Dataset excerpts:
◆ ◆ ◆ ◆ ◆

AGORA2 Escherichia hermannii NBRC 105704: Exchange/demand reaction
Organism: Escherichia hermannii NBRC 105704
213 reactions and 104 genes.

1. Demand for ATP, Cytosolic
   ATP + H2O -> ADP + H+ + phosphate  (cytosol)

2. DNA replication
   -> DNA replication  (cytosol)
   Genes: g.24323.CDS.3022 and g.24323.CDS.179 and g.24323.CDS.2050 and g.24323.CDS.2794 and (g.24323.CDS.2742 or g.24323.CDS.3229) and g.24323.CDS.3834 and g.24323.CDS.1234 and g.24323.CDS.3461 and unknown genes and g.24323.CDS.3784 and g.24323.CDS.70 and unknown gene and (g.24323.CDS.1008 or g.24323.CDS.538) and g.24323.CDS.1878 and g.24323.CDS.3928 and unknown genes and g.24323.CDS.1397 and (g.24323.CDS.3395 or g.24323.CDS.546) and unknown genes and g.24323.CDS.2223

3. Protein biosynthesis
   -> Protein biosynthesis  (cytosol)
   Genes: g.24323.CDS.4158 and unknown gene and g.24323.CDS.1062 and g.24323.CDS.3334 and g.24323.CDS.4096 and g.24323.CDS.4196 and g.24323.CDS.3133 and g.24323.CDS.81 and g.24323.CDS.4204 and g.24323.CDS.4169 and g.24323.CDS.4012 and g.24323.CDS.4078 and g.24323.CDS.949 and g.24323.CDS.146 and g.24323.CDS.4125 and g.24323.CDS.4193 and g.24323.CDS.4089 and g.24323.CDS.4135 and g.24323.CDS.4188 and g.24323.CDS.1460 and g.24323.CDS.4062 and g.24323.CDS.1962 and g.24323.CDS.4173 and g.24323.CDS.2937 and g.24323.CDS.778 and g.24323.CDS.2825 and g.24323.CDS.4087 and g.24323.CDS.3692 and g.24323.CDS.510 and g.24323.CDS.623 and g.24323.CDS.4008 and g.24323.CDS.4016 and g.24323.CDS.2059 and g.24323.CDS.1097 and unknown gene and g.24323.CDS.1272 and unknown gene and g.24323.CDS.1485 and g.24323.CDS.4029 and g.24323.CDS.4121 and g.24323.CDS.4044 and g.24323.CDS.1068 and (g.24323.CDS.414 or g.24323.CDS.2920) and g.24323.CDS.3583 and g.24323.CDS.4116 and g.24323.CDS.2713 and g.24323.CDS.411 and g.24323.CDS.2099 and g.24323.CDS.3987 and g.24323.CDS.1376 and g.24323.CDS.4201 and g.24323.CDS.4152 and g.24323.CDS.4066 and g.24323.CDS.1286 and g.24323.CDS.3778 and unknown gene and g.24323.CDS.794 and g.24323.CDS.1681 and g.24323.CDS.866 and g.24323.CDS.2273 and g.24323.CDS.2504 and g.24323.CDS.435 and g.24323.CDS.61 and g.24323.CDS.2446 and g.24323.CDS.4183 and g.24323.CDS.208 and g.24323.CDS.4043 and g.24323.CDS.1567 and g.24323.CDS.4036 and g.24323.CDS.4185 and g.24323.CDS.4137 and unknown gene and g.24323.CDS.1303 and g.24323.CDS.1831 and (g.24323.CDS.646 or g.24323.CDS.4122) and g.24323.CDS.4187 and g.24323.CDS.103

4. RNA transcription
   -> RNA transcription  (cytosol)
   Genes: g.24323.CDS.2461 and g.24323.CDS.4130 and g.24323.CDS.1949 and g.24323.CDS.4179 and g.24323.CDS.3113 and unknown gene and g.24323.CDS.3416 and g.24323.CDS.26 and g.24323.CDS.3626 and g.24323.CDS.3522 and g.24323.CDS.4017 and unknown gene and g.24323.CDS.1917

Boundary reactions, cytosol, leaves the system: 4-Hydroxy-benzyl alcohol; 5-deoxyribose; 5-Methylthio-D-ribose; S-Adenosyl-4-methylthio-2-oxobutanoate; Hydroquinone; Sodium; Biotin; 5-Deoxyadenosine; L-homocysteine; KDO(2)-lipid IV(A) with laurate; [ThiS protein].

Boundary reactions, cytosol, both ways: 4,5-dihydroxy-2,3-pentanedione; Produced biomass; Sulfur; Thiocarboxy-[ThiS protein].

Boundary reactions, extracellular space, both ways: 1,5-Diaminopentane; meso-2,6-Diaminoheptanedioate; 2-Dehydro-3-deoxy-D-gluconate; 2-Demethylmenaquinone 8; L-dopa; 3-methyl-2-oxopentanoate; 4-Aminobenzoate; 5-Aminosalicylic Acid (Mesalamine); 5-Fluorouracil; 5-hydroxy-L-tryptophan; 7-Aminoclonazepam; L-cysteate(1-); Acetate; N-Acetyl-5-Aminosalicylic Acid; Acetoacetate; Acetaldehyde; N-acetyl-D-glucosamine; N-Acetylisoniazid; Adenosine; Adenosylcobalamin; 2-Oxoglutarate; D-alanine; L-alanine; L-alanyl-L-aspartate; L-alanyl-L-glutamine; L-alanyl-L-glutamate; L-alanylglycine; L-alanyl-L-histidine; L-alanyl-L-leucine; L-alanyl-L-threonine; 7-Amino Nitrozepam; L-arabinose; Arbutin; L-arginine; arsenite; arsenate; L-aspartate; Butyrate; butanesulfonate; calcium(2+); Cob(I)alamin; Cob(II)alamin; Cadmium; cellobiose; L-cysteinylglycine; Chloramphenicol; Citrate; Chloride; Carbon dioxide; Co2+; Cu2+; Cytidine; Clonazepam; 2-deoxyadenosine; Deoxycytidine; Gemcitabine; 2,2-Difluorodeoxyuridine; Deoxyguanosine; Deoxyinosine; Dimethyl sulfide; Dimethyl sulfoxide; Dopamine; 2-deoxy-D-ribose; Deoxyuridine; Ethanolamine; ethanesulfonate; Ethanol; 5-Fluorocytosine; Fe2+; Fe3+; Ferrichrome; Formate; D-Fructose; Fumarate; D-Galactose; D-Galactarate; D-Galactonate; galactitol; D-Galacturonate; D-Glucosamine; glycolaldehyde; D-glucose; D-glucarate(2-); D-glucuronate; L-glutamine; L-glutamate; Glycine; Glycyl-L-asparagine; Glycyl-L-aspartate; glycine betaine; Glycerol; Glycerol 3-phosphate; Gly-Cys; Glycyl-L-glutamine; Glycyl-L-glutamate; Glycylleucine; Glycyl-L-methionine; Glycylphenylalanine; Glycylproline; Glycyl-L-tyrosine; Guanosine; Guanine; proton; Hydrogen; Water; Hexadecanoate (n-C16:0); hexanesulfonate; Hg2+; L-histidine; Hypoxanthine; L-isoleucine; Indole; Inosine; Isethionic acid; Isoniazid; potassium; D-lactate; L-lactate; Lactulose; L-leucine; L-lysine; L-malate; Maltose; Maltohexaose; maltotriose; D-Mannose; Melibiose; methanol; D-Methionine; L-methionine; L-methionyl-L-alanine; L-Methionine Sulfoxide; magnesium; Mn2+; D-Mannitol; 3-(n-Morpholino)Propanesulfonic Acid; Menaquinone 8; methanesulfonate; Sodium; Nitrosochloramphenicol; Ammonium; NMN; Nitrite; Nitrate; Nitrazepam, Benzalin, Neozepam; O2; octadecanoate (n-C18:0); Ornithine; oxalate(2-); Lead.

Boundary reactions, extracellular space, both ways: p-Cresol; L-phenylalanine; hydrogenphosphate; Pimelate; (R)-Pantothenate; Propionate; Diphosphate; Phenylpropanoate; L-proline; Putrescine; Pyridoxamine; Pyridoxal; Pyridoxine; D-ribose; L-Rhamnose; Salicin; D-glucitol; D-serine; L-serine; sulfate; Spermidine; Serotonin; Succinate; Sucrose; sulfoacetate; Taurine; Thiamin; L-threonine; Thymidine; trimethylamine; Trimethylamine N-oxide; Trehalose; L-tryptophan; Tryptamine; thiosulfate(2-); tetradecanoate (n-C14:0); L-tyrosine; uracil; Uridine; L-valine; Xanthine; xanthosine; aldehydo-D-xylose; Zinc.

Genes: g.24323.CDS.3022, g.24323.CDS.179, g.24323.CDS.2050, g.24323.CDS.2794, g.24323.CDS.2742, g.24323.CDS.3229, g.24323.CDS.3834, g.24323.CDS.1234, g.24323.CDS.3461, g.24323.CDS.3784, g.24323.CDS.70, g.24323.CDS.1008, g.24323.CDS.538, g.24323.CDS.1878, g.24323.CDS.3928, g.24323.CDS.1397, g.24323.CDS.3395, g.24323.CDS.546, g.24323.CDS.2223, g.24323.CDS.4158, g.24323.CDS.1062, g.24323.CDS.3334, g.24323.CDS.4096, g.24323.CDS.4196, g.24323.CDS.3133, g.24323.CDS.81, g.24323.CDS.4204, g.24323.CDS.4169, g.24323.CDS.4012, g.24323.CDS.4078, g.24323.CDS.949, g.24323.CDS.146, g.24323.CDS.4125, g.24323.CDS.4193, g.24323.CDS.4089, g.24323.CDS.4135, g.24323.CDS.4188, g.24323.CDS.1460, g.24323.CDS.4062, g.24323.CDS.1962, g.24323.CDS.4173, g.24323.CDS.2937, g.24323.CDS.778, g.24323.CDS.2825, g.24323.CDS.4087, g.24323.CDS.3692, g.24323.CDS.510, g.24323.CDS.623, g.24323.CDS.4008, g.24323.CDS.4016, g.24323.CDS.2059, g.24323.CDS.1097, g.24323.CDS.1272, g.24323.CDS.1485, g.24323.CDS.4029, g.24323.CDS.4121, g.24323.CDS.4044, g.24323.CDS.1068, g.24323.CDS.414, g.24323.CDS.2920, g.24323.CDS.3583, g.24323.CDS.4116, g.24323.CDS.2713, g.24323.CDS.411, g.24323.CDS.2099, g.24323.CDS.3987, g.24323.CDS.1376, g.24323.CDS.4201, g.24323.CDS.4152, g.24323.CDS.4066, g.24323.CDS.1286, g.24323.CDS.3778, g.24323.CDS.794, g.24323.CDS.1681, g.24323.CDS.866, g.24323.CDS.2273, g.24323.CDS.2504, g.24323.CDS.435, g.24323.CDS.61, g.24323.CDS.2446, g.24323.CDS.4183, g.24323.CDS.208, g.24323.CDS.4043, g.24323.CDS.1567, g.24323.CDS.4036, g.24323.CDS.4185, g.24323.CDS.4137, g.24323.CDS.1303, g.24323.CDS.1831, g.24323.CDS.646, g.24323.CDS.4122, g.24323.CDS.4187, g.24323.CDS.103, g.24323.CDS.2461, g.24323.CDS.4130, g.24323.CDS.1949, g.24323.CDS.4179, g.24323.CDS.3113, g.24323.CDS.3416, g.24323.CDS.26, g.24323.CDS.3626, g.24323.CDS.3522, g.24323.CDS.4017, g.24323.CDS.1917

◆ ◆ ◆ ◆ ◆

Write down again the exact lines running from the beginning of the data to the line containing "-> DNA replication", with both ends included.

_Reply to the exercise:_
AGORA2 Escherichia hermannii NBRC 105704: Exchange/demand reaction
Organism: Escherichia hermannii NBRC 105704
213 reactions and 104 genes.

1. Demand for ATP, Cytosolic
   ATP + H2O -> ADP + H+ + phosphate  (cytosol)

2. DNA replication
   -> DNA replication  (cytosol)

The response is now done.